Surrounded by the carnage of A$33 billion in spending cuts and deferments, Treasurer Wayne Swan will today begin the job of selling his budget to a sceptical Australia.
Accused by the Opposition of "fiddling the books" even before revealing his strategy to parliament last night, Swan has promised to deliver a A$1.5 billion surplus in 2012-13, with more to follow.
"The deficit years of the global recession are behind us," he said.
"The surplus years are here."
Swan is marketing Australia as a nation of strength and resilience "walking tall" in a less robust world, while returning to Labor roots by using projected net annual revenues of A$3 billion - and rising - from the new resources rental tax to spread the benefits of the mining boom.
While hewing into government programmes, the public service, defence, and the wealthy, Swan freed more than one million workers from paying income tax by trebling the tax-free threshold to A$18,000, cut taxes for others, lifted a range of benefits and announced new family payments.
He also announced the first stage of a national disability insurance scheme, a dental programme for the low-paid, boosts for hospitals and aged care services, and increased spending on roads and rail.
Swan has economic and political need to succeed in his sales pitch.
Commentators and some senior business leaders have warned that insistence on a surplus could rebound on the economy.
Politically, the Government survives on a wafer-thin majority, with polls pointing to a landslide defeat at next year's election and renewed rumblings about the leadership of Prime Minister Julia Gillard.
The budget also comes amid plummeting revenue - down a projected A$24 billion in the coming year and A$150 billion over the five years since the global financial crisis.
Budget forecasts predict economic growth of 3.5 per cent in 2012-13, slowing to 3 per cent the following year, with unemployment of 5.5 per cent for the next 24 months.
The Treasury also expects modest growth in consumer spending, little recovery in the housing market, subdued business investment outside the resources sector and sliding terms of trade over the next two years.

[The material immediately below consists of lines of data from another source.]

Gene lists read by software from the paper's tables and supplementary files (Rummagene). Names were converted to human gene symbols, whatever the organism studied; row order is not kept.

Genes (7): AKT1 PTEN SLC2A1 SNX27 VPS26A VPS29 VPS35
Column: 10565_2025_10000_MOESM1_ESM.docx-0-Antibody

Paper: PMC11868302
Paper: PMC6363745
Gene lists read by software from the paper's tables and supplementary files (Rummagene). Names were converted to human gene symbols, whatever the organism studied; row order is not kept.

Column: 41598_2018_37452_MOESM3_ESM.xls-Sheet0-; 41598_2018_37452_MOESM3_ESM.xls-Sheet0-2
Caption: IVL gene data for heatmap
Genes (88): HMGA1, LBH, TNS1, PLCL1, MDFI, SMOC2, NXPH2, MEST, PLAG1, BCHE, CHI3L1, DAPP1, HOXA13, CAPN6, PKHD1L1, PFKP, PAPPA2, SCGB2A1, CACNA1A, RGS5, CCN2, IHH, ARHGEF19, APOC1, GABRP, ADH1B, RIMS2, PRR15, COL4A4, ALDOC, C1QTNF12, CITED2, TNFRSF21, CA9, HACD1, SFRP2, NKAIN4, CBLN4, COL6A6, IGSF3, TRH, CCN1, PAPPA, AARD, WFDC1, SCN7A, PDLIM3, WIPF3, ATP8B4, APOD, CALN1, CD24, TMEFF2, HMGA2, MYO1D, SHISA6, ADCYAP1, PRL, SATB2, C19orf38, TMEM221, HLA-A, PI15, APOE, MMP26, GALNT13, CYP2W1, CDKN1A, FABP3, FAM171A2, SYNM, FOSB, VGF, TENT5B, WIF1, COL9A2, NUP62CL, NPHS1, LRRN1, MYO15A, ATCAY, PCSK7, PCDH10, CLVS2, ALDH1B1, SVEP1, HSPA2, SPDEF

Column: 41598_2018_37452_MOESM4_ESM.xls-Sheet0-1
Caption: UM gene data for heatmap
Genes (61): OSR1, ALK, MMP11, DAPP1, MYH2, GAP43, TAFA5, PLCXD3, FMO2, TFAP2C, VGF, STRA6, TMEM215, FOS, KRT19, DCX, HBA2, HS6ST3, OXTR, HBA1, PLEKHG4B, ACTC1, ASB5, COL22A1, SHOX2, ADH1B, BCAS1, CCN1, XG, TPSB2, UNC5D, KLF4, HBB, TNN, CHI3L1, BRINP1, NDP, LEFTY2, MMRN1, APBA2, CBLN1, GJB2, CYP4B1, CACNA1E, IGFN1, HSPA1B, CEMIP, COL23A1, CAPN6, HOXA13, MMP9, ALDH1A1, SDC1, CALCB, NEGR1, GRIA2, CCN5, DUSP1, PRLHR, TEX15, NPTX2
Gene lists read by software from the paper's tables and supplementary files (Rummagene). Names were converted to human gene symbols, whatever the organism studied; row order is not kept.
Column: 12864_2018_4982_MOESM1_ESM.xlsx-Table_S5_Top_500_mRNA_TPM-Unnamed_4
Genes (482): DCTN2, CCDC190, NNAT, SNU13, RPL26, RPL3, EMX2, RPS8, H3-3B, PNRC1, RHOB, DDIT4, EIF4H, RNASEK, RPL27, AIMP1, RPL7, RPL7A, GPX1, WFDC2, NDUFB10, EEF1B2, KRT18, HSPA1A, CRYAB, RPS20, H1-10, EIF3M, ERP29, CRIP1, SPCS1, CNBP, HNRNPA2B1, CIRBP, CAPS, RPS16, ATP5IF1, RPL10, PTGDS, RPS25, MYL12A, PARK7, EZR, HNRNPC, BCAM, PNRC2, RPL30, FUS, YWHAQ, CLTA, RNPS1, GNB1, OAZ1, NAP1L1, IFITM1, TOMM6, PFDN5, CNDP2, PRELID1, SMDT1, RBBP7, RPS23, RPS6, H3-3A, CSNK2B, CCT4, ALDOA, NUCLEOLIN, RPL15, SKP1, RPS26, CHCHD10, MS4A8, FAM229B, RPL19, MSLN, SNRPD3, PEBP1, DAP, TPRG1L, TMSB4X, ATP5MG, RPL13, MIMS2, ATP5F1E, RPL35, FTL, CNN2, GSTT1, CCNI, TXN, BANF1, PRDX5, RPS18, PTP4A2, ANXA8L1, ATF4, GNB2, CHMP4B, NDUFS5, ZFP36, RPLP2, MTCH1, S100A11, LDHB, TUBB4B, ANXA1, GNAS, JUP, NPM1, TKT, CYB5A, KXD1, UFC1, UBXN1, EIF3I, RSPH1, EPHX2, ANXA5, CCT3, ALDH1A2, ATP5PD, ATP5F1A, RPL36AL, KRT8, RPL29, MORF4L1, NUDC, NPC2, MIF, NENF, CD74, RTRAF, RPS4X, RHOC, RPS21, CD63, YBX1, SLC25A39, SKAP1, RPL21, PSMC3, MARCKSL1, KRT7, TUBA1C, ATP5PO, YBX3, RPL27A, ATP1A1, ELOB, PRKCSH, ARPC1A, FKBP4, UBA52, RPL35A, HNRNPA1, TST, MDH2, EEF2, RPL34, SNX5, EIF5A, RPL36A, BSG, NACA, PSMB1, NHERF1, SPINT2, S100B, CFAP276, MRPL3, LRATD1, MRFAP1L1, RPS9, PDAP1, ELOF1, DAZAP2, PRDX1, RPS11, HNRNPH1, RAB11B, EEF1G, ZFP36L1, SEC61B, TUBA4A, CHCHD2, PDLIM4, CFAP263, ST13, HSPE1, OST4, RPS28, UCP2, MYL6, TAGLN2, CLIC1, ARPC2, COXFA4, RPS3, TUBA1B, ARHGDIA, SERF2, OVGP1, VDAC2, EIF1, PFN1, PSMG4, SSR4, RAC1, RPS2, SH3BGRL3, RALY, HMGN1, EIF3F, GNG11, PYGL, CFAP144, ATP5F1C, GPX2, HNRNPUL1, MYL9, RPL11, S100A2, PSMB4, SF3B1, CYP27A1, RBM39, CETN2, TXNIP, RPL24, NUPR1, HMGN2, DBI, WDR1, PHB2, B2M, RPS3A, COX6A1, SERPINB6, SSR2, EIF3G, RPL14, ALDH3A2, HMGN3, PCBP2, TMA7, ACTG1, PSME1, PAIP2, WT1, HNRNPD, HMGB1, RPL5, PCBD1, TALDO1, FAU, SLIRP, CIB1, MAF1, CALM1, FKBP1A, RPL8, ATP6V0E1, WBP2, MED21, HSPB6, PRDX6, RPL18A, ERGIC1, TUBA1A, CSDE1, CINP, OXA1L, METTL9, GRP, CRIP2, RPL13A, ATP5F1D, ANXA2, COX4I1, RPL4, RPL28, ATP5PB, YIPF3, HSPA8, AZGP1, DDT, MRPS33, H1-0, SF1, CAPNS1, RPL39, PCBP1, RPL31, RPL6, RPS17, PIN1, PNP, DYNLRB2, RPS7, S100A10, ATP6V1G1, FKBP8, TPI1, ANXA4, RABL2B, EHF, RPL12, EIF4G2, SEM1, FTH1, RPS5, FIS1, UBB, PPDPF, RPSA, CFL1, PKM, TOMM20, HSP90AA1, CSRP1, UBC, RPL22, TLE5, SOD1, EIF4B, CALM3, CFAP298, FOXJ1, RHOA, RPS10, RPLP0, TUBB, RACK1, NONO, RPLP1, EEF1A1, MBD2, EIF3K, EIF3E, RPL37A, RPL23, CALM2, EEF1D, HNRNPK, TPT1, ITM2B, CFAP90, HSP90AB1, ETFB, TATDN1, NOP53, SAT1, C19orf53, MORF4L2, TPPP3, RPL10A, ENO1, CFAP141, PABPC1, AQP9, HSPB8, RPL32, RPL37, EIF3H, RPS12, NDUFA3, NMB, EIF4A2, GYPC, UTP14A, MFAP5, TRIR, RPL38, COX5B, SNRPD2, SPA17, PABPC4, SUMO1, S100A16, LY6E, KARS1, NSMCE1, SULT1A1, PPIA, NSA2, XBP1, BASP1, DYNLT1, RPS29, TPM4, MUC1, SELENOP, UBL5, USF2, RPS24, ATP5MC2, PRDX2, PTMA, SDHB, ARLN, RPS27A, GSTP1, RPS14, ACTB, RPS13, NME4, RARRES1, COX7A2L, GABARAPL1, SERBP1, SCAND1, TOMM22, ARF1, SUMO2, TPM3, AHCY, KRT19, RAN, CLU, SAA1, ATP5F1B, RPS15A, CDC42EP1, PHGR1, EDF1, IFITM3, GNAI2, ABHD14B, PRMT1, EIF4A1, PPIB, GABARAP, UBE2V1, ARPC3, RPL23A, SMS, ERGIC3, ATP5PF, SET, HSPB1, CAPRIN1, LASP1, RPL36, RPL17, UBE2I, RPS27, YWHAE, HINT1, PSMF1, JUND, SQSTM1, RPL22L1, GDI2, CCNG1, PDLIM1, P4HB, PPP2R1A, EIF3L, JUN, SPDEF, KDELR1, HSD17B10, EIF3D, FXYD6, DYNLL1, RPL9, CYSTM1, BTF3, RPS15, EIF2S3, MRPL11, COX8A, C3, CDCA7L, CSTB, TMSB10, PTGES3, RPL18, RPS19, GAPDH, PSMD4
Column: 12920_2022_1306_MOESM3_ESM.xlsx-GO_gene_sets_used_in_the_GSEA-Unnamed_306
Caption: Additional file 3. GO and KEGG gene sets used in the GSEA
Genes (273): WHR1, SCN1B, EDNRB, NDUFB3, TGM2, MRAS, OPA1, SHOC2, SPI1, EDF1, IFIH1, TASP1, WNT3, PROKR2, RETN, CYP2W1, SPTBN4, STXBP3, COL2A1, ULK1, KIAA0319, ZMYND11, SPAG4, PACS1, GPC4, SPN, PTPRK, CCM2, LINS1, MTMR1, TRIO, CNOT12, RUNX2, PTPRN, CBL, LIN7A, HELLS, COL4A1, KRAS, CCDC8, SHMT2, CCDC68, RPL12, DRC9, DZIP1L, POLR3D, NPR2, BDKRB1, TP53RK, SKIL, FARS2, CD3D, DPM1, TBXA2R, CALCA, SLC12A2, PTGER4, HRAS, CRIPT, ZBTB16, MAPK1, IGBP1, FANCA, CUL3, GOSR2, SPTBN1, PCDHB9, WWOX, CD59, TLR2, RPL35A, PHGDH, ARHGEF2, MIDN, PRDX1, PEX6, GMNN, S100A1, ALOXE3, RABEP1, WNT11, UBE2V1, TSC2, GAN, CBFB, PAPSS2, VNN1, SCG5, CDH23, HLA-DRB1, RNMT, ZC3H12A, FLT4, CHRM3, RBBP7, CXCL5, CHD7, FANCF, DRD4, SHH, EIF2AK3, CDK10, DMXL2, ALAD, USP37, PPFIBP1, RNF8, STX8, MAD1L1, TNRC6C, RAP1A, SRD5A2, KIF13A, KALRN, DGAT2, RND2, SLA, PTGFR, TM9SF4, RPL18A, RPL21, TERT, RPL10, TEK, RREB1, MAFB, F13A1, BCL10, BRCA2, CCKAR, SELL, CD6, AFF4, SMARCB1, BAZ1B, CDC42, PPP2R1B, LAS1L, MMP2, MARK4, VDAC3, LETM1, ANTXR2, SMAD4, RRM2, KLF1, RPL18, RIN2, SATB2, SH3GL3, C1GALT1, FBXL4, WIPF1, SEMA3F, UGCG, CLDN5, YWHAH, KLHL15, UBE2L6, GNAS, SKAP1, CALB2, MKS1, TMEM127, SLC8A1, EXO1, RIPK1, RNF122, NUP214, TLR4, SCRN3, USP7, TCP11, TRAF1, AKT1S1, ITGB4, PLA2G12B, TNFSF13, HIP1R, CD83, PSMB6, PICK1, DALRD3, RAB27B, RIPK2, PPP1R9A, KLF4, GTF2E2, RAE1, PSEN1, STK24, UBE2A, COX5A, GNE, AKR1C3, CRLF1, RPS19, ACTA2, CTNNB1, DYNLT1, UQCRFS1, CHD8, LTBP3, TKT, SLC6A13, TOR1A, BRPF1, TNF, PRDX2, TFR2, SOD1, P2RY11, CCND1, CLOCK, CENPF, WNT2, RPL38, SMO, VWF, PPM1F, LRBA, FSD1, PAK6, GAL, DDX50, LHX4, MAPK3, LMNA, STAT5B, CCL3, CCNA2, MVK, NIPA1, RAB27A, COL13A1, STEAP4, RELA, SRF, HDAC4, NCOA5, SNX14, CAV1, SLC8A3, IFT140, RDX, SLC6A8, ERCC5, NOX3, CHST3, IQGAP1, ACVR2A, EIF2B2, ISCU, LAPTM5, ROCK2, HPS4, MAD2L1BP, TNFRSF1A, SDCBP, SCN3A, NUBPL, TGFBR1, SLC41A2, CAPN2, TAF1, CUL4B, HAVCR2, TCF12, EED, MRPL32, PPARD, ARHGEF5, GPR137B

Column: 12920_2022_1306_MOESM3_ESM.xlsx-GO_gene_sets_used_in_the_GSEA-Unnamed_307
Caption: Additional file 3. GO and KEGG gene sets used in the GSEA
Genes (282): CANT1, UBE2B, PABPC4, C3, HYAL2, C2, DHX38, AMT, PPP2R5A, BRCA1, BCAR3, NPEPL1, MOAP1, XPA, PRPS1, CTSK, PDGFRA, MYOT, WNT3, RP1L1, ANXA9, CACNA1E, RERE, ZNF219, SLC39A4, MESP2, KISS1, MYOCD, PRKAR1A, DNAJB14, PEX7, SLC7A1, MAPT, PRDX1, PSMD6, DGAT2, RET, WDR4, TGFBR2, RPL19, INPP4B, KLRC4, WNT7A, ARHGDIA, RAD21, TTC19, PTPN11, OXSM, HYLS1, CDH23, ROM1, MRPL11, NSD1, SRR, TP53, SLC35C1, TSPO, TF, SLC9A1, GNPTAB, AFG2B, KLF4, PTPRM, GPC4, UCHL1, LRIG2, ABCB11, VCP, RSAD2, ASAH1, TLR4, CLEC7A, AURKB, B2M, HOXD13, SCARB1, ZNF207, COL1A1, IL33, UBQLN2, TRIM8, TAF3, RTN4R, RAB18, SPTA1, FADD, NECAP1, DDO, TESK1, ZNF81, CBLB, PURA, NIPBL, CSNK2A1, CD276, ERCC1, CDC14B, SEMA4A, SOD1, CCND3, CA2, ARPC5L, FBXL4, ZFP36L2, BCL10, SNAP25, ALKBH6, GPR174, RPS27, BDKRB2, ATP6V1A, MMP14, CDKL5, RAB33B, KHSRP, PTPN6, NRP1, EIF2B4, PTGFR, PAPSS1, UMOD, LSM2, TSFM, NEFH, TERT, TCHP, CDK5R1, NKX1-1, S100A5, SLC7A7, CYFIP2, RPL13, SACS, NDUFV1, AIRE, PIK3CA, ACTN2, PCDHB2, TAF7, CAV1, SFRP1, POLR1C, JAG1, INPP5E, MMP21, YWHAZ, EIF4H, LMX1B, BCS1L, BCL2, KIF1B, BSG, MAFB, DPF2, CD83, SBF1, TNR, RPS7, NUP107, TCF15, SAMD9, TNRC6C, PTTG1, DALRD3, BBS4, ZC3H12A, SDC2, RPS25, ITSN1, SCARB2, WDR24, SKI, CCL5, CD74, DTNBP1, STARD13, PRPF31, KY, CHD7, RARG, DCHS1, BMF, IKBKG, RPL22, PLCG2, IL1RAPL1, UQCRH, STEEP1, SQSTM1, MAPK7, HMBOX1, CAPZA1, SYK, ATRN, IL6ST, SELP, SORD, TSC1, EIF2AK4, CACNB3, SEC24C, TRAF2, KIF9, HADHB, BMP7, SULF2, TFAM, CWF19L1, ERCC6, ECE1, RAP1B, MEIS2, PARN, APLN, TBX19, PSTPIP1, OPRD1, LFNG, SCN7A, MKKS, STUB1, RNGTT, POP1, UBE2Q2, RAC1, RGPD2, FGD3, ACTG1, BRCA2, MORF4L2, BBS12, TRIB3, RIN3, LCAT, VPS37B, NOTCH1, COX15, NPM1, PARP6, SOX10, FCGR2A, BMPR1A, RASAL1, RBBP8, RAB3GAP1, TGM3, SLC22A5, RAC2, CD96, FOXH1, FXR2, LAT2, SHMT2, CDH1, KCNJ1, CERKL, BAK1, WNT2B, MTFMT, PRDX2, BAZ1B, PINK1, ATP13A3, UBA52, COG5, SPG7, HERPUD1, SPHK2, PTGIR, PRTFDC1, ARHGEF10, PSMB7, KIF1C, RASSF7, IARS2, WNT11, B3GAT3, GATAD2B, ABHD14B, SRC, SCGB3A1, TASP1

Column: 12920_2022_1306_MOESM3_ESM.xlsx-GO_gene_sets_used_in_the_GSEA-Unnamed_308
Caption: Additional file 3. GO and KEGG gene sets used in the GSEA
Genes (271): SLC8A2, CDH23, UBE2D3, TP53, TRPC1, CD3E, MICAL1, LIN7B, HIRA, TREX1, SEMA3B, RALB, CAPZA2, TEC, BCL2, C3, B3GAT3, YARS2, CREB3L1, CDC14A, BAX, CD28, PER2, TRIM5, NRL, STK11, ALDH4A1, ZNF205, PSMD9, PLOD3, KLHL7, DPF2, PLCG2, MCOLN1, SCARB2, RBX1, BMPR2, OPRK1, EIF2S3, COG4, EPS8L3, SLC6A1, GPR55, RNASEH2A, FLI1, PTPRC, MAN1C1, RAPSN, TRAF3, AAAS, TFAP4, UVRAG, ST14, CASQ1, SLC25A4, SREBF1, PRR7, CAV3, SLC12A2, PPP1CA, NR1H2, USP8, CTR9, TMEM107, RDX, B4GALT2, REST, PRRT2, SYNE1, FBN1, PDPR, SHH, BRIP1, TBPL1, RETN, RPL21, MAB21L1, AP3D1, PRP4K, RDH16, WWOX, RYR1, SLC22A5, ATP6V0E1, MTFR1, FAH, PAM, WDR4, CCL8, EVI5, USP6, BTRC, PRPS2, ORMDL3, PDGFRL, PSMB8, SAMD9L, GMFG, FANCF, LMNA, RPL14, CALCA, SRC, CD81, SELE, SPOCK2, POR, C1QBP, YAP1, TIAM1, ARID2, BNIP3L, RBL1, SFRP1, IL32, ABCB11, RPS27, KRTAP27-1, MRPL9, DDX54, ALG13, UBB, PPP1R1B, FOXRED2, MRPS2, FBXO31, TWIST1, RPL26, CASK, SFPQ, CREG1, ATRX, CBR4, LETM1, BSND, STK24, PURB, SRF, TINF2, IER3IP1, VAMP2, TRIM32, TOE1, SCN9A, PTPRO, PIGY, PTPN11, WNT7A, TBC1D3, TBCE, XRCC5, RANGAP1, SUCLG1, COPA, BTG1, PIWIL1, SERAC1, CDC20, ALDH6A1, TRIP12, TACSTD2, CFC1, APOL2, TGFBR1, LGMN, AGGF1, PDE4D, SOS1, HPS6, ADIPOQ, CD96, TF, GPT2, MRPL3, RPL23A, PYGL, LEMD3, RARB, USP27X, PEX1, DYRK3, SH2D1A, MAP1LC3A, STAMBP, IFIH1, RPL39, TMTC3, RGN, RGS2, MTM1, PEX13, TARBP2, TTN, CEP57, PPFIA1, SNX14, PAX8, CREBBP, MBD5, TRAF6, RPL15, SCD, ABL1, TMSB4Y, TAC3, PTPRA, NUP85, DPM1, ADAM17, MAP2K2, BFSP2, RIPK2, BOLA3, SOX15, HDAC4, BPI, OGT, IGBP1, CD1A, HIVEP2, SLC2A4, YWHAB, TCF4, MFN2, INPP5E, S100A6, RTN4, CPNE3, FEZ1, TRPV4, PPP2R5D, WT1, PHEX, FGFR3, DGUOK, ZP3, HMGCL, DHDDS, SMYD3, SYNJ1, CXCL12, VCP, SKI, KALRN, RIOK3, TRIO, SOCS2, HCRT, COL6A2, CDK5RAP2, PIGA, TMEM106B, ALG1, SGCG, AJAP1, MAN2B1, NOTCH2, TRAPPC4, MKKS, PHKG2, TLR4, S100A14, BMP5, PPP1R3E, SP1, TGFA, MTRF1, CEP290, FZD5, TSC1, PTGIR
Source: Rummagene, which extracts columns of genes from supplementary tables. Genes are given as human symbols even where the study used another organism, and not in the table's order.

Genes (43): MMP3, TIMP1, MMP1, IL23A, PCK1, CCL25, PECAM1, TDO2, IL2RA, SELL, VWF, MMP7, C3, C4BPB, CHI3L1, CXCL8, CCL2, CD55, S100A8, CXCL9, CCL20, IL17A, CXCL10, NOS2, CXCL2, IFNG, CXCL1, ALDOB, ABCB1, CSTA, ITGB2, CCR9, IL13, DEFA5, LTB, CXCL3, UBD, CXCR1, SOD2, FPR1, TFF1, DEFA6, CXCL11
Column: JIR2018-9208274.nxml--Gene
Caption: vs. C, we found two transcripts upregulated in UC and five upregulated in CD (**Table 3**)  The table shows the transcripts that differed by >2.0 fold with p < 0.05 in inflamed mucosa (IM) and noninflamed mucosa (NM) of UC and CD patients compared with healthy controls. Genes are arranged by alphabetic order. Italic fonts indicate genes differentially expressed both in NM and IM compared to controlsIM (n = 21) vs. C (n = 21)FCABCB1ALDOBC3C4BPBCCL11CCL2CCL20CCL25CCR9CD55CHI3L1CSTACXCL1CXCL10CXCL11CXCL2CXCL3CXCL9CXCR1DEFA5DEFA6FPR1IFNGIL13IL17AIL1RNIL23AIL2RACXCL8ITGB2LCN2LTBMMP1MMP10MMP3MMP7MUC1NOS2PCK1PECAM1S100A8S100A9SELLSOD2TDO2TFF1TIMP1UBDVWF

Paper: PMC6207860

Swan announced spending cuts of A$33.6 billion, including reductions in the defence budget, clampdowns and cutbacks in welfare and pharmaceutical programmes, and a 4 per cent pruning in the public service.
But small businesses will be allowed to claim losses of up to A$1 million against tax they have paid in the previous two years. Swan announced new annual lump sum allowances of up to A$350 for struggling families, and a means-tested "schoolkids bonus" of A$410 for every primary school pupil and A$820 for secondary students.
"Ours is a country where people who work hard should get fairly rewarded," he said.